I am interested in the relation of the eigenvalues of two Hermitian operators $A$ and $B$ that are related via $$A = \sum_j c_j U_j B U^\dagger_j.$$
Is there anything useful I can say about the spectrum? It looks suspiciously similar to the case of a regular unitary transformation, i.e. where the eigenvalues are preserved. I wonder if something similar can be said here. I don't necessarily need to know the full spectrum, already just knowing that the spectrum is the same but stretched would be helpful.
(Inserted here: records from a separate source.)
C-MYC pathway
Homo sapiens, Harmonizome dataset PID Pathways

Link: http://public.ndexbio.org/#/network/e3162de9-618e-11e5-8ac5-06603eb7f303
Set type: pathway
Association: protein-pathway associations from curated pathways
Measurement: association by literature curation

Genes (22):
ACTL6A RUVBL2 SUPT7L MYC GSK3B PPP2CA KAT2A TAF12 KAT5 MAX PAK2 TAF9 TRRAP PPP2R5A ZBTB17 SUPT3H SKP2 PIN1 TAF10 HBP1 AXIN1 RUVBL1
Defective MGAT2 causes MGAT2-CDG (CDG-2a)
Homo sapiens, Harmonizome dataset Reactome Pathways 2014

Set type: pathway

Genes (118):
ALG1, ALG10, ALG10B, ALG11, ALG12, ALG13, ALG14, ALG2, ALG3, ALG5, ALG6, ALG8, ALG9, B4GALT1, B4GALT2, B4GALT3, B4GALT4, B4GALT5, B4GALT6, CALR, CANX, CMAS, CTSA, DAD1, DDOST,
DHDDS, DOLK, DOLPP1, DPAGT1, DPM1, DPM2, DPM3, EDEM1, EDEM2, EDEM3, FUT8, GANAB, GFPT1, GFPT2, GLB1, GMPPA, GMPPB, GNE, GNPNAT1, LMAN1, MAGT1, MAN1A1, MAN1A2, MAN1B1, MAN1C1,
MAN2A1, MAN2A2, MANEA, MCFD2, MGAT1, MGAT2, MGAT3, MGAT4A, MGAT4B, MGAT4C, MGAT5, MLEC, MOGS, MPDU1, MPI, MVD, NANP, NANS, NEU1, NEU2, NEU3, NEU4, NPL, PDIA3, PGM3,
PMM1, PMM2, PREB, PRKCSH, RFT1, RPN1, RPN2, SAR1B, SEC13, SEC23A, SEC24A, SEC24B, SEC24C, SEC24D, SEC31A, SLC17A5, SLC35A1, SRD5A3, ST3GAL1, ST3GAL2, ST3GAL3, ST3GAL4, ST3GAL5, ST3GAL6, ST6GAL1,
ST6GAL2, ST6GALNAC1, ST6GALNAC2, ST6GALNAC3, ST6GALNAC4, ST6GALNAC5, ST6GALNAC6, ST8SIA1, ST8SIA2, ST8SIA3, ST8SIA4, ST8SIA5, ST8SIA6, STT3A, TUSC3, UAP1, UGGT1, UGGT2
Organism: Bos taurus
Source: Gene Ontology annotations
Aspect: biological process
Evidence codes: IBA biological aspect of ancestor; IDA direct assay; IEA electronic annotation; ISS sequence or structural similarity

Genes annotated directly (7):
- MT3 (metallothionein 3): involved in, ISS; IEA
- MB (myoglobin): involved in, ISS; IBA; IEA
- F1MNQ4: involved in, IBA
- PRDX2 (peroxiredoxin 2): involved in, IBA; IEA
- PRDX1 (peroxiredoxin 1): involved in, IBA
- CCS (copper chaperone for superoxide dismutase): involved in, IBA
- SOD1 (superoxide dismutase 1): involved in, IDA PMID:518876; IEA; ISS; IBA

Genes annotated directly: involved in, IEA (6):
- APOA4 (apolipoprotein A4)
- CYGB (cytoglobin)
- NQO1 (NAD(P)H quinone dehydrogenase 1)
- PARK7 (Parkinsonism associated deglycase)
- SOD2 (superoxide dismutase 2)
- SOD3 (superoxide dismutase 3)

GO term: removal of superoxide radicals
Any process, acting at the cellular level, involved in removing superoxide radicals (O2-) from a cell or organism, e.g. by conversion to dioxygen (O2) and hydrogen peroxide (H2O2).
Identifier: GO:0019430
Synonyms: cellular detoxification of superoxide radicals; removal of O2-; removal of oxygen free radicals
Parent terms: is a superoxide metabolic process; is a cellular oxidant detoxification; part of cellular response to superoxide
autosomal dominant thrombophilia due to protein C deficiency
Rattus norvegicus, Alliance of Genome Resources disease annotations

A thrombophilia characterized by reduced serum levels or impaired activity of PROC and in some patients recurrent venous thrombosis that has material basis in heterozygous mutation in the PROC gene on chromosome 2q14.3.

Identifier: DOID:0111909
Synonyms: hereditary thrombophilia due to protein C deficiency, autosomal dominant; PROC Deficiency, Autosomal Dominant; protein C deficiency, autosomal dominant; THPH3
Parent terms: is a Congenital Thrombotic Disease, due to Protein C Deficiency
Evidence codes: IEA electronic annotation

Associated genes (1):
- Proc (protein C, inactivator of coagulation factors Va and VIIIa): implicated via orthology, IEA based on PROC (Hsa)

I was trying the following: I can write $B = \sum_n \lambda_n |n \times n|$ where $\{\lambda_n\}$ is the spectrum of $B$. Plugging that into the definition above yields $$A = \sum_n \lambda_n \sum_j c_j U_j |n \times n| U^\dagger_j =: \sum_n \lambda_n \sum_j c_j |\tilde{n}_j \times \tilde{n}_j|$$ where $\tilde{n}_j = U_j |n\rangle$.
It almost looks like there should be a way to relate to the spectrum of $A$, but here I am stuck. Any ideas how to proceed?
Some specifications that may help reducing the complexity: The $U_j$ have the form $U_j = \exp(-i \phi_j \sum_\ell P_\ell)$ where $P_\ell$ are (non-commuting) Pauli-words and $B$ is one of those Pauli words. So to specify the original relation: $$ A = \sum_j c_j e^{i \phi_j \sum_\ell P_\ell} P_k e^{-i \phi_j \sum_\ell P_\ell} $$ Pauli word here means that it is a tensor product of Pauli-operators, e.g. $P_0 = X_1 \otimes Y_2$. The case that all $c_j\equiv 1$ may also be interesting.